Dataset records:
# CPC001 VCAP 6H-imd 0354-10.0

Organism: Homo sapiens
Source: Enrichr library LINCS L1000 Chem Pert
Set type: genes differentially expressed after treatment with a drug or compound
Resource: https://clue.io/

Up-regulated or higher (74):
- CHRDL1 (chordin like 1)
- SLC27A3 (solute carrier family 27 member 3)
- ODR4 (odr-4 GPCR localization factor homolog)
- CDHR1 (cadherin related family member 1)
- BTBD2 (BTB domain containing 2)
- BET1 (Bet1 golgi vesicular membrane trafficking protein)
- MNAT1 (MNAT1 component of CDK activating kinase)
- GJB3 (gap junction protein beta 3)
- BCAP29 (B cell receptor associated protein 29)
- PLCE1 (phospholipase C epsilon 1)
- ZNF93 (zinc finger protein 93)
- TRIM13 (tripartite motif containing 13)
- EPS15 (epidermal growth factor receptor pathway substrate 15)
- GRIK1 (glutamate ionotropic receptor kainate type subunit 1)
- ATN1 (atrophin 1)
- STX1A (syntaxin 1A)
- EFCAB11 (EF-hand calcium binding domain 11)
- PLS3 (plastin 3)
- EI24 (EI24 autophagy associated transmembrane protein)
- ENTREP3 (endosomal transmembrane epsin interactor 3)
- JPT2 (Jupiter microtubule associated homolog 2)
- GRID2 (glutamate ionotropic receptor delta type subunit 2)
- FADS1 (fatty acid desaturase 1)
- APIP (APAF1 interacting protein)
- ZNRF4 (zinc and ring finger 4)
- CCL25 (C-C motif chemokine ligand 25)
- ZNHIT1 (zinc finger HIT-type containing 1)
- ERLIN1 (ER lipid raft associated 1)
- SLC30A10 (solute carrier family 30 member 10)
- OLFML2B (olfactomedin like 2B)
- DYNC2LI1 (dynein cytoplasmic 2 light intermediate chain 1)
- PTPN21 (protein tyrosine phosphatase non-receptor type 21)
- CNOT3 (CCR4-NOT transcription complex subunit 3)
- RBM15B (RNA binding motif protein 15B)
- ZNHIT6 (zinc finger HIT-type containing 6)
- ZNF84 (zinc finger protein 84)
- LILRB3 (leukocyte immunoglobulin like receptor B3)
- POP5 (POP5 ribonuclease P/MRP subunit)
- HDGFL3 (HDGF like 3)
- C5 (complement C5)
- CD6 (CD6 molecule)
- ZP2 (zona pellucida glycoprotein 2)
- ABCC6 (ATP binding cassette subfamily C member 6)
- DNAH9 (dynein axonemal heavy chain 9)
- SLC29A1 (solute carrier family 29 member 1 (Augustine blood group))
- CBLL1 (Cbl proto-oncogene like 1)
- ZRSR2 (zinc finger CCCH-type, RNA binding motif and serine/arginine rich 2)
- POLR1HASP (POLR1H antisense, pseudogene)
- JMJD7 (jumonji domain containing 7)
- ACO2 (aconitase 2)
- SNCA (synuclein alpha)
- ZPBP (zona pellucida binding protein)
- RFPL2 (ret finger protein like 2)
- PLXNB1 (plexin B1)
- ZNF839 (zinc finger protein 839)
- PLSCR2 (phospholipid scramblase 2)
- ABCC8 (ATP binding cassette subfamily C member 8)
- C2CD5 (C2 calcium dependent domain containing 5)
- DBH (dopamine beta-hydroxylase)
- JUN (Jun proto-oncogene, AP-1 transcription factor subunit)
- ABI2 (abl interactor 2)
- NOTCH1 (notch receptor 1)
- ASRGL1 (asparaginase and isoaspartyl peptidase 1)
- PPARG (peroxisome proliferator activated receptor gamma)
- HNRNPA3 (heterogeneous nuclear ribonucleoprotein A3)
- STXBP2 (syntaxin binding protein 2)
- ADH5 (alcohol dehydrogenase 5 (class III), chi polypeptide)
- FBXL12 (F-box and leucine rich repeat protein 12)
- DSG2 (desmoglein 2)
- IFT81 (intraflagellar transport 81)
- RIMS2 (regulating synaptic membrane exocytosis 2)
- DCAF10 (DDB1 and CUL4 associated factor 10)
- EPAS1 (endothelial PAS domain protein 1)
- CEP72 (centrosomal protein 72)

Down-regulated or lower (26):
AHNAK, BBX, BCAT1, C3orf36, CD84, CDC42, CHMP6, CMA1, COPB2, CTSD, DERA, EED, FAM120A, FKBP4, GADD45A, GP2, HLA-DMA, HOXD10, LINC01565, MAPKAPK2, PGRMC1, QTGAL, SEC61A2, SESN1, SLC25A14,
SNTB2
Organism: Homo sapiens
Source: Enrichr library MCF7 Perturbations from GEO
Set type: genes differentially expressed in MCF7 cells after a perturbation
Resource: http://www.ncbi.nlm.nih.gov/geo/

Up-regulated or higher (352):
EPHA4, AGR2, CDH26, SMPDL3A, SLITRK6, RAB15, UBE2F, SEMA3B, ZNF618, HSPB1, MAD1L1, LOC646214, LOC100508342, KCNN4, PLEKHH1, MAP3K5, ADIRF, SNX24, PGCKA1, S100A6, LOC100510542, PGBD3, TPD52L1, NUCB2, LOC153684,
NECAB1, KIF12, SULT2B1, RBM24, OLMALINC, PREX1, RAPGEFL1, FDFT1, SLC3A2, FUT8-AS1, NUP42, SRD5A1, DMAP1, EYA2, DDR1, KCNF1, CEP19, AP1S3, TCIRG1, C19orf33, EZR, LHFPL2, ULBP2, ST3GAL5, PIN1,
FOXK2, LARGE1, GCLM, SCN1B, NT5E, HPDL, IL1RAP, VPS37A, PIP4P2, ANXA9, LINC01016, SAMD12, CFL2, SLC2A14, PTGES, ZNF185, TENT4A, RAB31, DSG2, CAPN12, SLC38A12, TUBB, MT-CO3, RALGPS2, REEP6,
COL27A1, SMAD9, FNIP2, DLG5, DSCAM, IGSF5, ALDOC, ELAPOR1, SLC25A20, WWC1, SULF2, TH, SLFN5, PSMD3, ARHGEF6, MYBL2, EPHA6, SEMA3C, KRT13, TNFRSF1A, PTGFRN, PNRC2, PCP4, WDR45B, GPC6,
TCHH, TSPAN13, MATCAP2, TMEM64, SLC25A24, ENTREP1, TRGC2, SCD, PCDHB14, ANKRD6, SGMS2, OPHN1, CBFA2T3, SPAG1, RAB37, PRRT3, ZNF462, ASB9, TDRKH, RHOBTB1, RDX, MED24, VTCN1, GRAMD1C, FOSL2,
SDC1, JAK2, TMEM117, HSPA2, DNASE1L2, TRAF3IP2, STXBP5, CASTOR3P, CD44, MCEE, CARD8-AS1, KIF15, NKAIN1, H19, REEP1, FHL2, IGFBP3, SCIN, TMEM120B, ECI1, CYP4F11, TXNIP, ANXA6, NHERF1, PCYOX1,
B3GNT2, TTC39A, ADGRG1, CADPS2, P2RY2, LIMA1, LRP11, HECW2, PHLDA1, MANEAL, ERRFI1, SYTL5, ACTN4, KCNK6, TBCD, ELOVL6, TMEM164, GFRA1, RUBCNL, ADAM10, LINC01588, ARMCX6, STARD10, PGLYRP2, CLMB,
CDK18, HR, LOC100288985, S100A10, SMTNL2, SP1, PIM1, PAM, DYNLT3, IQCE, UNC119, UGDH, RAMP1, GPC1, BASP1, GALNT10, SPAG4, YIPF6, LOC151878, PALM3, FUT8, LXN, ME2, CSRP2, SHISA2,
GASK1B, CCDC83, DLX3, RRAGD, NARF, YWHAZ, OLFML2A, CLIC3, SIN3B, TLN2, GALNT12, TGIF2, BRI3BP, LOXL1-AS1, INAVA, RPS6KL1, CXXC5, SH3BGRL2, CGN, KLB, SLC27A2, LRRC8E, DCDC2, FKBP4, C8orf88,
RBP7, SCNN1A, CTSD, HEATR5A, CASP7, HLA-DRB1, MPPED2, ACOT4, FAM217B, INHBB, DEGS2, TMCC3, UGCG, ZNF750, C14orf132, SOCS2, EPS15, SLC47A1, LOC727916, MUCL1, LAPTM4A, LYN, REEP3, SH3KBP1, EFHD1,
LOC101928837, SASH1, PPP1R18, VAV3, BMPR2, SDK2, MSMB, SBNO2, SLC20A1, PAPSS2, SLC7A5, LOXL1, PPM1E, TSPAN15, PKIA, FLNB, ARRDC4, FLVCR2, CCNYL1, LAMB1, ADCY1, ID1, RHOF, LYPD1, ATRNL1,
ARRDC3, ABAT, ABHD17C, C3, LINC00592, DIAPH2, FCRLB, SLC27A4, ARMCX3, ABCG2, ID4, CHPT1, CELSR2, TPM1, HSPB8, STC1, PAK2, ARRB1, SOWAHC, TMOD1, ASB13, KCNK15, TBCA, MAFB, SLC35A3,
SERPINA1, RAB40B, PPP1R3D, CHST8, SKIL, LOC100507307, RET, CUEDC1, PRPS1, AGR3, IGHE, SPINK4, KRT15, CALCR, IFI27, SPATA9, ABLIM3, HLA-DRB5, CA2, LFNG, POGLUT3, ULK1, KDM7A, ARHGEF28, PRRG4,
RNF11, ISOC1, SMCO4, TENT4B, CRYBG3, ACSL1, TFPI2, IER3, FN3KRP, LOC100287411, PPP2R2C, LOC284379, LOC652993, RLN2, TEX14, CACNG4, RNF150, DLX1, COL12A1, RHOD, LGI1, PMAIP1, IFI6, TARP, CCN5,
SLC2A1, RIN2

Down-regulated or lower (248):
ABCG1, ACACB, ACAD11, ADHFE1, AGTR1, AHRR, AMT, ANKRD13B, ANXA1, AP1S2, APBB2, APOBEC3B, APOD, ARHGEF18, ARHGEF19, ARID5A, ATP2C2, AVPI1, BAK1, BEND3, BTG2, C1orf226, CA11, CALHM2, CAMK1D,
CAMK2N1, CAP2, CCDC170, CD47, CDC6, CDKN2B, CEMIP2, CFAP206, CLIP4, CLMN, COL28A1, COX19, CREBRF, CSTA, CTBP2, CTHRC1, CXCL12, DACH1, DCPH1, DDIAS, DDX11, DDX47, DHRS2, DHRS3, DLGAP1-AS1,
DNAJC12, DRD1, DTL, DUBR, DYNLRB2, E2F6, E2F8, EEIG2, EGR1, EGR3, ELOVL2, ELP2, EPS15L1, ESR1, FAM107B, FAM13A-AS1, FAM89B, FAT1, FHL1, FILIP1L, FOS, FOXC1, GAB2, GALNT6, GCHFR,
GEM, GINS3, GPAT3, GPATCH2, GPER1, GPR158, GPR68, GPRC5A, GREB1, GUSBP15, H4C15, HAUS1, HCAR3, HDAC11, HIVEP3, HSD17B6, IGFBP4, IMPA2, INPP4B, IRX5, ITGB6, KCNJ3, KCNK5, KCNN2, KCTD21,
KCTD6, KIF13B, KITLG, L1CAM, L3HYPDH, LOC100129104, LOC100129406, LOC100133660, LOC100287525, LOC100287572, LOC100505712, LOC101927359, LOC154761, LOC285074, LOC440934, LOC653602, LRRC73, MALRD1, MAMLD1, MAN1A1, MAOA, MAOB, MAST3, MATN2, MBOAT1,
MCM10, MEGF9, MME, MPND, MREG, MTCP1, MXI1, MYBL1, MYOF, N4BP3, NCAPH, NDP, NDRG1, NFKBIZ, NMD3, NOB1, NPY1R, NQO1, NR2C2AP, NR3C1, OTULINL, OXTR, P2RX4, PCDH8, PCSK6,
PDP1, PELI2, PFKFB3, PGM3, PLCB1, PLGLB1, PMP22, POLE2, POLI, PPHLN1, PPM1K, PRAG1, PRSS23, PSCA, PSMB10, PTPRG-AS1, PXN-AS1, RERG, RETREG1, RFTN1, RGS16, RILPL2, RIPOR3, RMND1, RNF170,
RPRM, RSPH1, RWDD2A, S100P, S1PR3, SEMA4C, SERHL, SERHL2, SETBP1, SFXN1, SGK1, SGK3, SH3BGR, SIAH2, SKA1, SLC12A2, SLC22A4, SLC22A5, SLC24A3, SLC29A1, SLC2A10, SLC35A1, SLC39A4, SLC75A1, SMA4,
SNHG3, SOX3, SOX9, SPANXB1, SPATA17, SPC24, SPECC1L, SRPX, ST7L, ST8SIA4, STRADB, SULF1, SYNPO2, TAPT1-AS1, TEKT4P2, TET2, TFF1, TFF3, TFPI, TGFA, TGFBI, TGIF1, THBS1, TIMP3, TLE2,
TMEM106C, TMEM181, TMPRSS4, TMTC3, TPBG, TSPAN5, TSPYL2, TULP4, UBE2T, UNG, USP35, VEGFA, VLDLR, VPS37A, WNT2B, YBEY, ZBTB2, ZBTB9, ZKSCAN2, ZNF34, ZNF558, ZNF703, ZSCAN21

Set: 4-hydroxytamoxifen GSE35428 mcf7:333
Study: GSE35428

Goal of the exercise ▸ Reply with nothing except the number of lines in the records that include the word "dynein".

Answer to this problem ▸ 2